3 Useful Mental Models
This leadership blog post is a continuation of me sharing content from my upcoming leadership book, “Strategic Pause: Grow Your Personal Leadership Model.” I am on track to publish in September.
Mental models are helpful in assessing situations. They help you understand situations by putting them in simple terms. They aid in determining your best response. They enable you to better see long-term impact. Whether you know it or not, you use mental models all the time. The “Golden Rule”, “Never lose your composure in front of the team”, or “Return all phone calls by the end of the day” are simple examples. In my leadership book, I refer to them as “leadership templates.”
In my January leadership blog post, “Turbocharge Situation Management with Leadership Templates”, I shared three leadership templates that made it into my leadership book. In this blog post, I am sharing three more.
The first leadership template is helpful is assessing your overall skillset. It can help you determine where to focus your professional development.
The Skills Pie (Leadership Template)
The skills pie is an example of one leadership template that is in my inventory but not explicitly in my leadership model.
Skills come in three types: conceptual, interpersonal, and technical. Conceptual is the ability to think. It includes understanding, simplifying, organizing, and creating. Interpersonal is the ability to relate and communicate. Technical is knowing how to do something specific, such as programming in a specific language or using a spreadsheet application. In my leadership coaching, I challenge my mentees to create multiple skills pies. Which skills are they using today to add value and at what percentage? What do their current and next roles require in terms of a skills pie? When comparing skills pies, you can identify opportunities for professional development. Note that skills pie sizes will vary based on the person. Some will have bigger pies because they have more skill.
Below are three sample skills pies. The assigned percentages are my interpretation.
The second leadership template is helpful is creating strategy. Objectives and strategy do not generally fall out of the sky. They are the result of applying a frame, a mental model, to your market in order to identify the opportunities.
Best Practices + 1 (Leadership Template)
The “follower” strategy is one of the most common strategies. I alluded to it when we covered sustainable competitive advantage. It means not having a strategy of your own. It is surveying the market leaders and copying their approach. This is sometimes modified as a “fast follower” strategy, where the focus is on copying the leader more quickly than other companies.
A better way is enhancing the follower strategy as “Best Practices + 1.” Take the market-leading strategy and add at least one improvement. Ideally, the improvement originates from your value proposition. You see this strategy across most industries. The proliferation of features in mobile phones and cars are just two examples. When you are setting the objectives and strategy for your organization and team, seeing if you can improve on what the market leaders are doing is a worthwhile exercise.
The third leadership template is helpful when you are searching for the solution to a big challenge or opportunity. Often “powering through” is not the best approach to discovering a solution.
Strategic Procrastination (Leadership Template)

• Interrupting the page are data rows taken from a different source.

Isolated in Homo sapiens
Subsystem of blankName (saracardoso/Metabolic_Models), a genome-scale metabolic model of Homo sapiens. It holds 21 reactions and 474 genes.

reaction | equation | compartment | EC | gene rule | PMID
MAR08643 | cocaine + H2O -> benzoate + ecgonine-methyl ester + H+ | cytosol | 3.1.1.1, 3.1.1.84, 3.1.1.56 | CES5A or CES3 or CES2 or CES1 | - Closed in the default model.
MAR08645 | cocaine + H2O -> benzoate + ecgonine-methyl ester + H+ | endoplasmic reticulum | 3.1.1.84 | CES2 | -
MAR09465 | H2O + isomaltose -> 2 glucose | extracellular | 3.2.1.10 | SI | 17194452 Closed in the default model.
MAR09474 | hippurate + SAM -> H+ + O-methylhippurate + SAH | cytosol | 2.1.1.6 | COMT or LRRC51 or TOMT | 4436409
MAR09483 | 2 H2O + kinetensin -> kinetensin 1-3 + kinetensin 4-8 + leucine | extracellular | 3.4.21.59 | TPSD1 or TPSAB1 or TPSB2 | 1800960 Closed in the default model.
MAR09801 | GTP + L-hydroxylysine <-> GDP + 5-Phosphonooxy-L-lysine | cytosol | 2.7.1.81 | HYKK | -
MAR09807 | H2O + 5-Phosphonooxy-L-lysine -> 2-aminoadipate 6-semialdehyde + H+ + NH3 + Pi | cytosol | 4.2.3.134 | PHYKPL | -
MAR09556 | H2O + lactose-6-phosphate -> lactose + Pi | extracellular | 3.2.1.23 | LCT and GLB1L and GLB1 and TMPPE | 3109378 Closed in the default model.
MAR09561 | H2O + retinyl palmitate -> H+ + palmitate + retinol | extracellular | - | CLPS | 10769148, 8017323
MAR09571 | gamma-glutamyl-beta-cyanoalanine + H2O -> glutamate + H+ + L-3-cyanoalanine | extracellular | 2.3.2.2 | GGT5 or GGT1 or GGTLC2 or GGT7 or GGT2P or GGT6 or GGTLC3 | 1968061 Closed in the default model.
MAR09572 | glutamate + 2 H+ + L-3-cyanoalanine -> CO2 + gamma-glutamyl-3-aminopropiononitrile + H2O | extracellular | 2.3.2.2 | GGT5 or GGT1 or GGTLC2 or GGT7 or GGT2P or GGT6 or GGTLC3 | 1968061 Closed in the default model.
MAR09798: Formation of Alanylalanine | ATP + 2 D-alanine -> ADP + H+ + Pi + D-alanyl-D-alanine | cytosol | 6.3.2.4 | - | - Closed in the default model.
MAR06861: Hydrolysis of Alanylalanine | H2O + D-alanyl-D-alanine <-> 2 alanine | cytosol | - | CNDP2 or CNDP1 | 6993048, 4652039, 4919261, 20178671, 12473676
MAR09488 | 2 [phosphorylase B] + 4 ATP -> [phosphorylase A] + 4 ADP | cytosol | 2.7.11.19 | (PHKA1 and PHKB and PHKG1) or PHKA2 or CALM2 or PHKG2 or CALM3 or CALM1 | - Closed in the default model.
MAR09489 | [phosphorylase A] + 4 H2O -> 2 [phosphorylase B] + 4 H+ + 4 Pi | cytosol | 3.1.3.17 | - | - Closed in the default model.
MAR09493 | MAM00190c + ATP -> [myosin light chain]-phosphate + ADP | cytosol | 2.7.11.18 | MYLK or MYLK2 or OBSL1 or MYLK3 or MYLK4 | - Closed in the default model.
MAR09494 | [myosin light chain]-phosphate + H2O -> MAM00190c + H+ + Pi | cytosol | 3.1.3.53 | - | - Closed in the default model.
MAR09516 | [pyruvate dehydrogenase (acetyl transferring)]-phosphate + H2O -> [pyruvate dehydrogenase (acetyl transferring)] + Pi | cytosol | 3.1.3.43 | PDP1 or PDP2 | -
MAR09517 | [pyruvate dehydrogenase (acetyl transferring)] + ATP -> [pyruvate dehydrogenase (acetyl transferring)]-phosphate + ADP + H+ | cytosol | 2.7.11.2 | PDK4 or PDK2 or PDK3 or PDK1 | -
MAR09577 | [protein] + ATP -> ADP + phosphoprotein | cytosol | 2.7.11.1, 2.7.11.8, 2.7.11.9, 2.7.11.10, 2.7.11.11, 2.7.11.12, 2.7.11.13, 2.7.11.17, 2.7.11.21, 2.7.11.22, 2.7.11.24, 2.7.11.25, 2.7.11.30, 2.7.12.1, 2.7.12.2 | (TGFBR1 and TGFBR2) or (IKBKB and CHUK) or (TRPM7 and TRPM6) or (CSNK2A2 and CSNK2A1) or (CDK8 and CDK19) or (RAF1 and BRAF) or CAMKK1 or PRKAR2B or MAP3K14 or MAP3K9 or CDKL3 or MARK4 or CDKL5 or CAMK1G or CDK11A or DYRK4 or MAP4K3 or MAP4K5 or CLK1 or PRKCH or VRK2 or MAP2K3 or DAPK2 or TRIO or MAPK9 or EIF2AK2 or CDK14 or CAMK2B or RIOK2 or CDK17 or WNK1 or HIPK2 or PKN2 or MAP2K4 or SLK or PRKCQ or CDK13 or PRKCZ or ROCK1 or MAST4 or MAPK6 or TESK2 or CSNK2A2 or CAMK2A or MAP4K4 or RPS6KA2 or MYO3B or PRKACA or RPS6KA6 or SPEG or MARK2 or STK10 or MAP3K13 or NUAK1 or MARK3 or MAP2K7 or PAK3 or ARAF or MKNK1 or MOK or STK17B or ULK2 or MAP3K4 or MAST2 or EIF2AK1 or NLK or AURKA or MAPKAPK5 or IRAK3 or MAP3K20 or MAP3K1 or MYO3A or SRPK1 or CDC7 or MAST3 or MKNK2 or MAPK1 or CDKL1 or VRK1 or RPS6KA5 or SGK2 or STK4 or CSNK2A1 or PAK5 or RIOK3 or PIM2 or CDK16 or STK24 or MAPK3 or SGK3 or RIPK2 or STK3 or MAP4K1 or DMPK or VRK3 or AURKC or DYRK1B or AKT2 or PRKD2 or MAST1 or CDK6 or PRKAG2 or LIMK1 or TESK1 or MAPK8 or BMPR1A or MAP3K8 or RPS6KB1 or PRKAR1A or MAP2K6 or MAPK10 or HIPK3 or CAMKK2 or MAK or MAPK14 or STK38 or CILK1 or PRP4K or TTK or CERT1 or CLK4 or CSNK1A1 or PRKAR2A or NEK11 or MAPKAPK3 or ACVR2B or NEK4 or ACVR1 or STK16 or PASK or STK25 or PRKD3 or AAK1 or MARK1 or AKT3 or CDK18 or NEK2 or RPS6KA1 or STK11 or SGK1 or NEK6 or NEK9 or MASTL or ACVR2A or CIT or PKN1 or CDK2 or ACVR1C or RIOK1 or GTF2F1 or STK35 or WNK4 or PRKCG or MAP2K2 or DYRK2 or PKMYT1 or EIF2AK4 or RIPK3 or PRKCSH or STK33 or PAK4 or MAP3K10 or PNCK or LATS1 or PRKAB2 or PRKAA1 or DSTYK or DCLK1 or CSNK1G2 or CDK7 or IRAK2 or CAMK1 or ROCK2 or ERN2 or STK26 or TAOK3 or SRPK2 or MAP3K7 or AMHR2 or CDK4 or ACVR1B or NEK3 or RPS6KC1 or CDK9 or PIM1 or RIPK1 or NEK1 or MAP2K5 or PAK6 or CDK15 or PRKG2 or BMPR1B or BMP2K or CDKL2 or ACVRL1 or MAP3K12 or TSSK4 or ULK3 or PDPK1 or MINK1 or CSNK1D or MAPK4 or HUNK or AKT1 or PLK4 or MAP3K6 or PRKACB or DYRK3 or MAP3K21 or CDC42BPA or CAMK2D or PLK2 or MYLK4 or TLK2 or CASK or TAF1 or PSKH2 or CAMK2G or PAK1 or ATM or CHEK1 or TAOK2 or LATS2 or CSNK1G3 or NEK7 or UHMK1 or CAMK4 or STK32B or PRKCA or LRRK1 or TNIK or TTN or CDK20 or MAPK13 or BUB1B or SMG1 or DYRK1A or PINK1 or PSKH1 or KALRN or PKN3 or BRSK1 or TAOK1 or SIK3 or NEK8 or RPS6KA4 or PRKAA2 or TSSK3 or MAPKAPK2 or HIPK1 or STK36 or NUAK2 or PRKCI or SNRK or PRKCD or STK17A or CDK5 or FASTK or PRKACG or WNK2 or MELK or STK32C or ILK or WEE1 or MAPK7 or PRKCB or PLK1 or CDK12 or DAPK3 or ULK4 or MAP4K2 or PBK or MLKL or MAP2K1 or CSNK1G1 or STK32A or BUB1 or MAP3K2 or SIK2 or CDK1 or DCLK2 or PRKCE or CDC42BPG or EIF2AK3 or TP53RK or MOS or OXSR1 or MAP3K11 or PLK3 or BRSK2 or ATR or RPS6KB2 or CLK2 or ULK1 or RPS6KA3 or TSSK6 or ERN1 or GAK or AURKB or CLK3 or CSNK1A1L or PAK2 or MAP3K15 or MAPK15 or LMTK1 or LIMK2 or CAMK1D or RIPK4 or TBK1 or CHEK2 or PRKX or IRAK1 or PRKD1 or SRPK3 or CDK10 or MAPK11 or PRKG1 or BCR or MAPK12 or PRKAR1B or SBK1 or LRRK2 or STK31 or PIK3R4 or WNK3 or DAPK1 or NEK5 or MAP3K5 or IRAK4 or PIM3 or TLK1 or STK39 or CDC42BPB or MAP3K3 or BMPR2 or WHR1 or CSNK2B or CDKL4 or TSSK2 or STK38L or TSSK1B or CSNK1E or WEE2 or CDK11B or CDK3 or PRKDC or IKBKE | - Closed in the default model.
MAR09578 | H2O + phosphoprotein -> [protein] + H+ + Pi | cytosol | 3.1.3.16 | (PPP3CA and PPP3R1) or (PPP2R1A and PPP2CA) or (PPP2CB and PPP2R1A and PPP2R2A) or PPP5C or PHLPP2 or CTDP1 or PPP2R3A or PPP2R2C or DUSP13B or DUSP12 or PHLPP1 or SSH1 or PPEF1 or PPM1F or CDKN3 or PPM1A or PPP3CB or DUSP3 or PTPMT1 or DUSP16 or EPM2A or DUSP22 or PPM1G or PPP6C or PPP1R3C or DUSP1 or DUSP4 or PPP3CC or RPAP2 or STYXL1 or DUSP9 or PPP1R1B or ILKAP or DUSP26 or PPP1R1A or PPP2R1B or PPM1B or DUSP5 or DUSP6 or SSH2 or DUSP10 or DUSP11 or CTDSP1 or CTDSPL or DUSP15 or PPP4C or PPP1R3A or PPEF2 or PPP2R2B or DUSP2 or DUSP23 or SSU72 or DUSP19 or PPM1K or DUSP7 or PPM1M or UBLCP1 or DUSP18 or PPP2R3B or PPM1D or PPP1CA or SSH3 or PPM1E or CTDSP2 or PPP1R2 or DUSP8 or PPP1CC or PPP3R2 or DUSP28 or DUSP29 or DUSP21 or STYXL2 or PPP1CB or PGAM5 or DUSP14 | - Closed in the default model.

It has happened to you multiple times. You are working on an important challenge or opportunity. The right path forward comes to you while you are taking a shower or walking the dog. Even though you were not consciously thinking about it, you came up with the answer.
This happens when you arm your mind with the details of a challenge or opportunity and then give yourself time. Your focus filter scans your environment for ideas and your mind is looking for patterns that connect to other situations and solutions. Usually, you do this accidentally. You are unable to find the answer in one sitting and you decide to come back to it later. Why not do it on purpose? When you add a pause in your solutioning process, you ultimately generate more innovative and creative alternatives.
When Martin Luther King Jr. was writing his “I Have a Dream” speech, he understood this concept. He laid out the key objectives of the movement and reviewed historical addresses. Then, he intentionally left writing most of his speech until the night before. In fact, much of the closing of his speech, which is most famous, was improvised based on real-time crowd reaction. Had he written the speech weeks in advance and stuck to the script; it may not have had the same historical impact.
When confronting a challenge or figuring out how to take advantage of an opportunity, leverage strategic procrastination. Arm your mind with the key information about the situation and then take a break. When you come back to it later, you will have better answers. You may find that you discovered the answer in the shower that morning.
Do you already leverage some form of these mental models/leadership templates? What other mental models do you use frequently? Do you consider them part of your personal leadership model? If you are building or evolving your personal leadership model, I think I have a upcoming book to recommend!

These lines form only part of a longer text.